The industrial hygiene and air quality professionals at Clark Seif Clark work to identify and mitigate potential respirable and occupational hazards.

Chatsworth, CA -- Due to their initial high cost, corporate research laboratories and major universities were some of the earliest adopters of three-dimensional (3D) printing technologies. In recent years, 3D printers have become increasingly popular as the cost to own and operate these devices has dropped dramatically. 

Today, 3D printers can be purchased for only a few hundred to several thousand dollars.  Consequently, these items can now be found in many businesses, factory floors, colleges, high schools and even people’s homes. The vast majority of people who utilize 3D printers likely have no idea they could be exposing themselves and others nearby to potential respirable pollutants. Much of the concern is due to exposure concerns associated with nanoparticles and volatile organic compounds (VOCs) released by these machines.

Recently, some universities have taken notice of these concerns. For example, the University of Florida has a published a 3D Printer Policy and the University of Vermont provides students and faculty with online 3D Printer Safety information. Documents such as these typically provide information about ventilation requirements, personal protective equipment and special training for 3D printer users.

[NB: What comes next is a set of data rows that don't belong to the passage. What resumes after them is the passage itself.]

A KEGG organism pathway
Organism: Cellulosimicrobium protaetiae (Prokaryotes > Bacteria > Actinomycetota > Cellulosimicrobium)

Reaction sequence 1:
(1) D-Glucose 1-phosphate => dTDP-glucose. dTTP + D-Glucose 1-phosphate <=> Diphosphate + dTDP-glucose (R02328, EC 2.7.7.24). Catalysed by glucose-1-phosphate thymidylyltransferase: rfbA (FIC82_007805).
(2) dTDP-glucose => dTDP-4-oxo-6-deoxy-D-glucose. dTDP-glucose <=> dTDP-4-oxo-6-deoxy-D-glucose + H2O (R06513, EC 4.2.1.46). Catalysed by dTDP-glucose 4,6-dehydratase: rfbB (FIC82_007810).
(3) dTDP-4-oxo-6-deoxy-D-glucose <=> dTDP-4-dehydro-beta-L-rhamnose (R06514, EC 5.1.3.13). Catalysed by dTDP-4-dehydrorhamnose 3,5-epimerase: FIC82_007795.
(4) dTDP-4-dehydro-beta-L-rhamnose => dTDP-L-rhamnose. dTDP-L-rhamnose + NADP+ <=> dTDP-4-dehydro-beta-L-rhamnose + NADPH + H+ (R02777, EC 1.1.1.133). Catalysed by dTDP-4-dehydrorhamnose reductase: rfbD (FIC82_007800).

Further reactions:
* UDP-glucose => UDP-glucuronate. UDP-glucose + H2O + 2 NAD+ <=> UDP-glucuronate + 2 NADH + 2 H+ (R00286, EC 1.1.1.22). Catalysed by UDPglucose 6-dehydrogenase: FIC82_006910.
* UDP-N-acetyl-2-amino-2-deoxy-D-glucuronate => UDP-2-acetamido-2-deoxy-alpha-D-ribo-hex-3-uluronate. UDP-N-acetyl-2-amino-2-deoxy-D-glucuronate + NAD+ <=> UDP-2-acetamido-2-deoxy-alpha-D-ribo-hex-3-uluronate + NADH + H+ (R10140, EC 1.1.1.335). Catalysed by UDP-N-acetyl-2-amino-2-deoxyglucuronate dehydrogenase: FIC82_017840.
* UDP-2-acetamido-3-amino-2,3-dideoxy-alpha-D-glucuronate => UDP-2,3-diacetamido-2,3-dideoxy-alpha-D-glucuronate. Acetyl-CoA + UDP-2-acetamido-3-amino-2,3-dideoxy-alpha-D-glucuronate <=> CoA + UDP-2,3-diacetamido-2,3-dideoxy-alpha-D-glucuronate (R10100, EC 2.3.1.201). Catalysed by UDP-2-acetamido-3-amino-2,3-dideoxy-glucuronate N-acetyltransferase: FIC82_007610.
* UDP-N-acetyl-alpha-D-glucosamine <=> UDP-N-acetyl-D-mannosamine (R00420, EC 5.1.3.14). Catalysed by UDP-N-acetylglucosamine 2-epimerase (non-hydrolysing): wecB (FIC82_007660).
* D-Mannose 1-phosphate <=> GDP-mannose. GTP + D-Mannose 1-phosphate <=> Diphosphate + GDP-mannose (R00885, EC 2.7.7.13). Catalysed by mannose-1-phosphate guanylyltransferase: FIC82_015065.
* D-Glucose 1-phosphate <=> UDP-glucose. UTP + D-Glucose 1-phosphate <=> Diphosphate + UDP-glucose (R00289, EC 2.7.7.9). Catalysed by UTP--glucose-1-phosphate uridylyltransferase: FIC82_011880.
* N-Acetyl-alpha-D-glucosamine 1-phosphate => UDP-N-acetyl-alpha-D-glucosamine. UTP + N-Acetyl-alpha-D-glucosamine 1-phosphate <=> Diphosphate + UDP-N-acetyl-alpha-D-glucosamine (R00416, EC 2.7.7.23). Catalysed by bifunctional UDP-N-acetylglucosamine pyrophosphorylase / glucosamine-1-phosphate N-acetyltransferase: glmU (FIC82_006885).

Other genes on the map:
* galE (FIC82_018545): UDP-glucose 4-epimerase GalE [K01784; EC 5.1.3.2]
* FIC82_007735: NAD-dependent epimerase/dehydratase family protein [K01784; EC 5.1.3.2]
* glf (FIC82_007690): UDP-galactopyranose mutase [K01854; EC 5.4.99.9]
* manA (FIC82_006410): mannose-6-phosphate isomerase, class I [K01809; EC 5.3.1.8]
* FIC82_014985: phospho-sugar mutase [K01840; EC 5.4.2.8]
* FIC82_007815: phosphomannomutase/phosphoglucomutase [K01840; EC 5.4.2.8]

This pathway is O-Antigen nucleotide sugar biosynthesis - Cellulosimicrobium protaetiae.
KEGG pathway cprt00541
Class: Metabolism > Glycan biosynthesis and metabolism

Modules complete in this genome:
* dTDP-L-Rha biosynthesis, Glc-1P => dTDP-L-Rha (M00793)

“Earlier this year, the Journal of Occupational and Environmental Hygiene (JOEH) published research information related to 3D printing and its potential adverse impacts to the breathing environment,” said Derrick A. Denis, V.P. of Indoor Environmental Quality at Clark Seif Clark (CSC). “With any new technology or technique there can be unknown safety concerns.  For example, common filaments used in fused deposition modeling (FDM) 3D printers appear to release particulate matter and VOCs when in use. As with any emission generating activity, without the appropriate isolation and/or ventilation, concentrations of emissions have the potential to become significant and to result in air quality concerns for operators and/or bystanders.”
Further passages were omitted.